The scale of the destruction
Lebanon’s civil defence reported at least 254 people killed and more than 1,165 wounded on Wednesday alone in strikes across Beirut, the Bekaa Valley, and the south of the country, including densely populated residential areas. The Israeli military said it targeted more than 100 Hezbollah command centres and military infrastructure sites in the single largest coordinated wave of strikes Lebanon had seen since the war began, deploying 50 Air Force jets and approximately 160 munitions.
Lebanese Parliament Speaker Nabih Berri described the attacks on civilian neighbourhoods as “a full-fledged war crime.” Lebanese Prime Minister Nawaf Salam called the strikes “a new massacre.” The head of Lebanon’s doctors’ syndicate, Elias Chlela, issued an urgent public call for all physicians of any speciality to report to the nearest hospital immediately. More than 1.2 million people have been displaced inside Lebanon since the Israeli invasion began. The country declared a national day of mourning on Thursday.
UN Secretary-General Antonio Guterres warned that Israel’s continued military activity in Lebanon “poses a grave risk” to the ceasefire and called on all parties to immediately cease hostilities. The leaders of France, Germany, the United Kingdom, Spain, Italy, the Netherlands, Denmark, Canada, and the heads of the European Commission and European Council issued a joint statement calling for Lebanon’s inclusion in the truce.
Why Lebanon matters to Iran, and to the deal
Hezbollah, the Iran-backed armed group based in Lebanon, is Tehran’s most significant regional ally and the cornerstone of what Iran describes as its “axis of resistance”, a network of armed groups across the Middle East. Analysts warn that allowing Israel to degrade Hezbollah while a ceasefire with Iran is in effect could strip Tehran of its leverage and signal that it has quietly accepted one of Washington’s core demands: that Iran sever ties with its regional proxies.

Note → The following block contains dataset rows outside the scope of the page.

One subsystem of 2315333.3 (emmamglass/ProbioticsAndWomensHealth), a genome-scale metabolic model of Helicobacter labetoulli: 11 reactions and 16 genes.
The model file names no subsystems; reactions are grouped by the subsystem or pathway that their identifiers have in BiGG, VMH, KEGG or MetaCyc.

- Saccharopine + H2O + NAD <-> L-Lysine + NADH + 2-Oxoglutarate + H+ in the cytosol. N6-(L-1,3-Dicarboxypropyl)-L-Lysine:Nad+ Oxidoreductase (L-Lysine-Forming) (EC 1.5.1.7), encoded by hbl:XJ32_01770 or hcp:HCN_0065.
- LL-2,6-Diaminopimelate + 2-Oxoglutarate -> tetrahydrodipicolinate + H2O + L-Glutamate + H+ in the cytosol. Ll-Dap Aminotransferase (EC 2.6.1.83), encoded by non:NOS3756_44670.
- 2-Oxoglutarate + N-Succinyl-L-2,6-diaminopimelate <-> L-Glutamate + N-Succinyl-L-2-amino-6-oxopimelate in the cytosol. N-Succinyl-L-2,6-Diaminoheptanedioate:2-Oxoglutarate Amino-Transferase (EC 2.6.1.17), encoded by hcp:HCN_1883 or hcp:HCN_1527.
- H2O + Succinyl-CoA + tetrahydrodipicolinate <-> N-Succinyl-L-2-amino-6-oxopimelate + CoA in the cytosol. Succinyl-Coa:2,3,4,5-Tetrahydropyridine-2,6-Dicarboxylate N-Succinyltransferase (EC 2.3.1.117), encoded by hcp:HCN_1877.
- NAD + tetrahydrodipicolinate <-> Dihydrodipicolinate + NADH + H+ in the cytosol. (S)-2,3,4,5-tetrahydropyridine-2,6-dicarboxylate:NAD(P)+ oxidoreductase (EC 1.3.1.26), encoded by hcp:HCN_1498.
- NADP + tetrahydrodipicolinate <-> NADPH + H+ + Dihydrodipicolinate in the cytosol. (S)-2,3,4,5-tetrahydropyridine-2,6-dicarboxylate:NAD(P)+ oxidoreductase (EC 1.3.1.26), encoded by hcp:HCN_1498.
- N-Succinyl-L-2,6-diaminopimelate + H2O <-> Succinate + LL-2,6-Diaminopimelate in the cytosol. N-Succinyl-LL-2,6-diaminoheptanedioate amidohydrolase (EC 3.5.1.18), encoded by hcp:HCN_0980.
- LL-2,6-Diaminopimelate <-> meso-2,6-Diaminopimelate in the cytosol. DAPE (EC 5.1.1.7), encoded by hcp:HCN_1076.
- ATP + meso-2,6-Diaminopimelate + UDP-N-acetylmuramoyl-L-alanyl-D-glutamate -> UDP-N-acetylmuramoyl-L-alanyl-D-gamma-glutamyl-meso-2-6-diaminopimelate + ADP + Phosphate + H+ in the cytosol. Udp-N-Acetylmuramoyl-L-Alanyl-D-Glutamate:(L)-Meso-2,6-Diaminoheptanedioate Gamma-Ligase (Adp-Forming) (EC 6.3.2.13), encoded by smur:BWP33_05770 or hcp:HCN_0918.
- Ala-Ala + ATP + UDP-N-acetylmuramoyl-L-alanyl-D-gamma-glutamyl-meso-2-6-diaminopimelate <-> ADP + Phosphate + H+ + UDP-N-acetylmuramoyl-L-alanyl-D-glutamyl-6-carboxy-L-lysyl-D-alanyl- D-alanine in the cytosol. UDP-N-acetylmuramoyl-L-alanyl-D-glutamyl-meso-2,6-diaminopimeloyl-D-alanyl-D-alanine synthetase (EC 6.3.2.10, 6.3.2.15), encoded by hcp:HCN_1266 or slac:SKTS_14590 or dsf:UWK_01734 or hmo:HM1_1592.
- H+ + meso-2,6-Diaminopimelate -> CO2 + L-Lysine in the cytosol. DAP-decarboxylase (EC 4.1.1.20), encoded by hcp:HCN_0474.

Subsystem: Lysine biosynthesis
## Interactions and regulation (reference wiring, genes placed by orthology)
  TNF activates TNFRSF1A.
  TNFRSF1A activates NSMAF/105507781 [NSMAF] and TRADD.
  TRADD activates TRAF2.
  TRAF2 indirectly activates SPHK2/SPHK1.
  NSMAF/105507781 [NSMAF] activates SMPD2.
  Peroxynitrite indirectly activates SMPD1.
  Adenosine activates ADORA1/BDKRB2/OPRD1.
  ADORA1/BDKRB2/OPRD1 activates GNAI1/GNAI2/GNAI3.
  GNAI1/GNAI2/GNAI3 activates PLCB2 group (PLCB2, PLCB1, PLCB3, PLCB4).
  PLCB2 group indirectly activates PRKCE.
  PRKCE activates SPHK2/SPHK1.
  FCER1A/MS4A2/FCER1G binds FYN.
  FYN activates GAB2.
  GAB2 activates PIK3CD group (PIK3CD, PIK3CB, PIK3CA, PIK3R2, PIK3R3, PIK3R1).
  PIK3CD group activates Phosphatidylinositol-3,4,5-trisphosphate.
  Phosphatidylinositol-3,4,5-trisphosphate activates PLD1/PLD2.
  PLD1/PLD2 activates SPHK2/SPHK1.
  N-Acylsphingosine activates CTSD, MAP3K5, PRKCZ and PPP2CB group (PPP2CB, PPP2CA, PPP2R1B, PPP2R1A, PPP2R2B, PPP2R2C, PPP2R2D, PPP2R2A, PPP2R3C, PPP2R3B, PPP2R3A, PPP2R5A, PPP2R5B, PPP2R5C, PPP2R5D, PPP2R5E).
  MAP3K5 activates MAPK8/MAPK10/MAPK9 and MAPK11 group (MAPK11, MAPK12, MAPK14, MAPK13).
  MAPK11 group indirectly activates BAX.
  MAPK11 group inhibits AKT1/AKT2/AKT3.
  AKT1/AKT2/AKT3 activates BCL2.
  BCL2 binds TP53.
  MAPK8/MAPK10/MAPK9 indirectly activates BAX.
  CTSD indirectly activates BID.
  BID activates BAX.
  PRKCZ inhibits AKT1/AKT2/AKT3.
  PPP2CB group inhibits AKT1/AKT2/AKT3 and BCL2 by dephosphorylation.
  KNG1 activates ADORA1/BDKRB2/OPRD1.
  MAPK3/MAPK1 activates SPHK2/SPHK1.
  Sphingosine 1-phosphate activates S1PR1, S1PR2, S1PR3, S1PR4 and S1PR5.
  S1PR2 activates GNAI1/GNAI2/GNAI3, GNAQ and GNA12/GNA13/105522480 [GNA12].
  GNAI1/GNAI2/GNAI3 activates HRAS group (HRAS, KRAS, NRAS, 105504520 [NRAS]) and PIK3CD group.
  HRAS group activates RAF1.
  RAF1 activates MAP2K1/MAP2K2 by phosphorylation.
  MAP2K1/MAP2K2 activates MAPK3/MAPK1 by phosphorylation.
  PIK3CD group activates RAC1 group (RAC1, RAC2, RAC3, 105514391 [RAC1]).
  Phosphatidylinositol-3,4,5-trisphosphate activates PDPK1.
  PDPK1 activates AKT1/AKT2/AKT3.
  AKT1/AKT2/AKT3 activates NOS3 by phosphorylation.
  NOS3 activates Nitric oxide.
  PLCB2 group activates D-myo-Inositol 1,4,5-trisphosphate and Diacylglycerol.
  Diacylglycerol activates PRKCA/PRKCB/PRKCG.
  GNAQ activates PLCB2 group.
  GNA12/GNA13/105522480 [GNA12] activates RHOC/RHOA.
  RHOC/RHOA activates ROCK1/ROCK2.
  ROCK1/ROCK2 activates PTEN and NFKB1/RELA.
  S1PR1 activates GNAI1/GNAI2/GNAI3.
  S1PR5 activates GNAI1/GNAI2/GNAI3 and GNA12/GNA13/105522480 [GNA12].
  S1PR3 activates GNAI1/GNAI2/GNAI3, GNAQ and GNA12/GNA13/105522480 [GNA12].
  S1PR4 activates GNAI1/GNAI2/GNAI3 and GNA12/GNA13/105522480 [GNA12].
A KEGG organism pathway
Organism: Aquila chrysaetos chrysaetos (golden eagle) (Eukaryotes > Animals > Birds > Accipitriformes)

## Reactions
  (Glc)3 (GlcNAc)2 (Man)9 (PP-Dol)1 + Protein asparagine => Dolichyl diphosphate + (Glc)3 (GlcNAc)2 (Man)9 (Asn)1. Protein asparagine + G00008 <=> Dolichyl diphosphate + G00009 (R05976, EC 2.4.99.18). Catalysed by dolichyl-diphosphooligosaccharide---protein glycosyltransferase: STT3B (115338759), STT3A (115344765); dolichyl-diphosphooligosaccharide---protein glycosyltransferase subunit 1 (ribophorin I): RPN1 (115333309); dolichyl-diphosphooligosaccharide---protein glycosyltransferase subunit 2 (ribophorin II): RPN2 (115339548); dolichyl-diphosphooligosaccharide---protein glycosyltransferase subunit DAD1/OST2: DAD1 (115345150); dolichyl-diphosphooligosaccharide---protein glycosyltransferase subunit DDOST/WBP1: DDOST (115342444); dolichyl-diphosphooligosaccharide---protein glycosyltransferase subunit MAGT1/TUSC3: MAGT1 (115333843), TUSC3 (115344991); oligosaccharyltransferase complex subunit OSTC: OSTC (115345738); transmembrane protein 258: TMEM258 (115351600); dolichyl-diphosphooligosaccharide--protein glycosyltransferase subunit KCP2: KRTCAP2 (115346381).
  (GlcNAc)2 (Man)9 (Asn)1 => (GlcNAc)2 (Man)8 (Asn)1. H2O + G00011 <=> D-Mannose + G10694 (R06722, EC 3.2.1.209). Catalysed by endoplasmic reticulum Man9GlcNAc2 1,2-alpha-mannosidase: MAN1B1 (115334793).
  (GlcNAc)2 (Man)8 (Asn)1 => (GlcNAc)2 (Man)5 (Asn)1. G10694 + 3 H2O <=> G00012 + 3 D-Mannose (R12479, EC 3.2.1.113). Catalysed by mannosyl-oligosaccharide alpha-1,2-mannosidase: MAN1A1 (115333965), MAN1A2 (115343773), MAN1C1 (115351730).
  (GlcNAc)2 (Man)5 (Asn)1 => (GlcNAc)3 (Man)5 (Asn)1. UDP-N-acetyl-D-glucosamine + G00012 <=> UDP + G00013 (R05983, EC 2.4.1.101). Catalysed by alpha-1,3-mannosyl-glycoprotein beta-1,2-N-acetylglucosaminyltransferase: MGAT1 (115337871).
  (GlcNAc)3 (Man)5 (Asn)1 => (GlcNAc)3 (Man)3 (Asn)1. G00013 + 2 H2O <=> G00014 + 2 alpha-D-Mannose (R05984, EC 3.2.1.114). Catalysed by alpha-mannosidase II: MAN2A1 (115336851), MAN2A2 (115342030).
  (GlcNAc)3 (Man)3 (Asn)1 => (GlcNAc)4 (Man)3 (Asn)1. UDP-N-acetyl-D-glucosamine + G00014 <=> UDP + G00015 (R05985, EC 2.4.1.143). Catalysed by alpha-1,6-mannosyl-glycoprotein beta-1,2-N-acetylglucosaminyltransferase: MGAT2 (115338575).
  (GlcNAc)4 (Man)3 (Asn)1 => Core fucose. GDP-L-fucose + G00015 <=> GDP + Core fucose (R05988, EC 2.4.1.68). Catalysed by glycoprotein 6-alpha-L-fucosyltransferase: FUT8 (115334673).
  Core fucose => (Gal)2 (GlcNAc)4 (LFuc)1 (Man)3 (Asn)1. 2 UDP-D-galactose + Core fucose <=> 2 UDP + G00017 (R05989, EC 2.4.1.38). Catalysed by beta-1,4-galactosyltransferase 1: B4GALT1 (115337075); beta-1,4-galactosyltransferase 2: B4GALT2 (115349431); beta-1,4-galactosyltransferase 3: 115343600, B4GALT3 (115345597).
  (GlcNAc)3 (Man)3 (Asn)1 => (GlcNAc)3 (LFuc)1 (Man)3 (Asn)1. GDP-L-fucose + G00014 <=> GDP + G10770 (R09319, EC 2.4.1.68). Catalysed by glycoprotein 6-alpha-L-fucosyltransferase: FUT8.
  (Gal)1 (GlcNAc)3 (LFuc)1 (Man)3 (Asn)1 => (Gal)1 (GlcNAc)2 (LFuc)1 (Man)3 (Asn)1. G13057 + H2O <=> N-Acetyl-D-glucosamine + G13058 (R09323, EC 3.2.1.52). Catalysed by hexosaminidase: 115335846, HEXD (115341312).
  UDP-N-acetyl-D-glucosamine + N-Acetyl-D-glucosaminyldiphosphodolichol <=> UDP + N,N'-Chitobiosyldiphosphodolichol (R05970, EC 2.4.1.141). Catalysed by beta-1,4-N-acetylglucosaminyltransferase: ALG13 (115333895); beta-1,4-N-acetylglucosaminyltransferase: ALG14 (115349699).
  GDP-D-mannose + N,N'-Chitobiosyldiphosphodolichol <=> GDP + G00003 (R05972, EC 2.4.1.142). Catalysed by beta-1,4-mannosyltransferase: ALG1 (115335859).
  GDP-D-mannose + G00003 <=> GDP + G00004 (R05973, EC 2.4.1.132). Catalysed by alpha-1,3/alpha-1,6-mannosyltransferase: ALG2 (115340463).
  UDP-N-acetyl-D-glucosamine + G00015 <=> UDP + G00020 (R05987, EC 2.4.1.145). Catalysed by alpha-1,3-mannosylglycoprotein beta-1,4-N-acetylglucosaminyltransferase A/B: MGAT4B (115334116), MGAT4A (115334492), MGAT4D (115345503).
  G00005 + GDP-D-mannose <=> G10526 + GDP (R06127, EC 2.4.1.131). Catalysed by alpha-1,2-mannosyltransferase: ALG11 (115350662).
  G10526 + GDP-D-mannose <=> G00006 + GDP (R06128, EC 2.4.1.131). Catalysed by alpha-1,2-mannosyltransferase: ALG11.
  GDP-D-mannose + G00004 <=> GDP + G00005 (R06238, EC 2.4.1.257). Catalysed by alpha-1,3/alpha-1,6-mannosyltransferase: ALG2.
  Dolichyl phosphate D-mannose + G00006 <=> Dolichyl phosphate + G10595 (R06258, EC 2.4.1.258). Catalysed by alpha-1,3-mannosyltransferase: ALG3 (115347167).
  Dolichyl phosphate D-mannose + G10596 <=> Dolichyl phosphate + G10597 (R06260, EC 2.4.1.260). Catalysed by alpha-1,6-mannosyltransferase: ALG12 (115342306).
  Dolichyl phosphate D-mannose + G10597 <=> Dolichyl phosphate + G00007 (R06261, EC 2.4.1.261). Catalysed by alpha-1,2-mannosyltransferase: ALG9 (115344841).

## Interactions and regulation (reference wiring, genes placed by orthology)
  MAN1B1 is linked to MAN1A1/MAN1A2/MAN1C1 (relation type not given).
  MAN1A1/MAN1A2/MAN1C1 is linked to MGAT1 (relation type not given).
  MGAT1 is linked to MAN2A1/MAN2A2 (relation type not given).
  MAN2A1/MAN2A2 is linked to MGAT2 (relation type not given).

## Other genes on the map
  HEXB (115336462): beta-hexosaminidase subunit beta [K12373; EC 3.2.1.52]
  HEXA (115341890): beta-hexosaminidase subunit alpha [K12373; EC 3.2.1.52]
  115334914: alpha-1,6-mannosyl-glycoprotein 4-beta-N-acetylglucosaminyltransferase-like isoform X2 [K13748; EC 2.4.1.201, 2.4.1.145]
  MGAT4C (115336341): alpha-1,3-mannosyl-glycoprotein 4-beta-N-acetylglucosaminyltransferase C isoform X1 [K13748; EC 2.4.1.201, 2.4.1.145]
  ST3GAL3 (115348937): CMP-N-acetylneuraminate-beta-1,4-galactoside alpha-2,3-sialyltransferase isoform X1 [K00781; EC 2.4.3.6]
  B4GALNT3 (115352766): beta-1,4-N-acetylgalactosaminyltransferase 3 [K09656; EC 2.4.1.244]
  B4GALNT4 (115351887): N-acetyl-beta-glucosaminyl-glycoprotein 4-beta-N-acetylgalactosaminyltransferase 1 isoform X1 [K09657; EC 2.4.1.244]
  CHST8 (115345401): carbohydrate sulfotransferase 8 isoform X1 [K09672; EC 2.8.2.-]
  115338607: carbohydrate sulfotransferase 9-like [K09673; EC 2.8.2.-]
  CHST9 (115340665): carbohydrate sulfotransferase 9 isoform X1 [K09673; EC 2.8.2.-]

This pathway is Various types of N-glycan biosynthesis - Aquila chrysaetos chrysaetos (golden eagle).
KEGG pathway achc00513
Class: Metabolism > Glycan biosynthesis and metabolism

## Modules complete in this genome
  N-glycosylation by oligosaccharyltransferase (M00072)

King’s College London professor Andreas Krieg told Al Jazeera that Lebanon is the “Achilles’ heel” of the ceasefire and could force Iran to retaliate against Israel to maintain its credibility as a security partner for Hezbollah.
On Thursday, a development emerged that pointed toward a possible off-ramp. Netanyahu announced Israel would begin direct negotiations with Lebanon’s government over disarming Hezbollah and normalising relations, though he maintained there was no ceasefire in place. Lebanon’s government responded by saying it would not enter negotiations while its territory was still under fire and that it had not been officially notified of any invitation to talks.
Vance confirmed that Israel had privately offered to scale back its Lebanon operations to avoid undermining the US-Iran negotiations, a signal, he said, that came from Israel itself, not from any ceasefire obligation.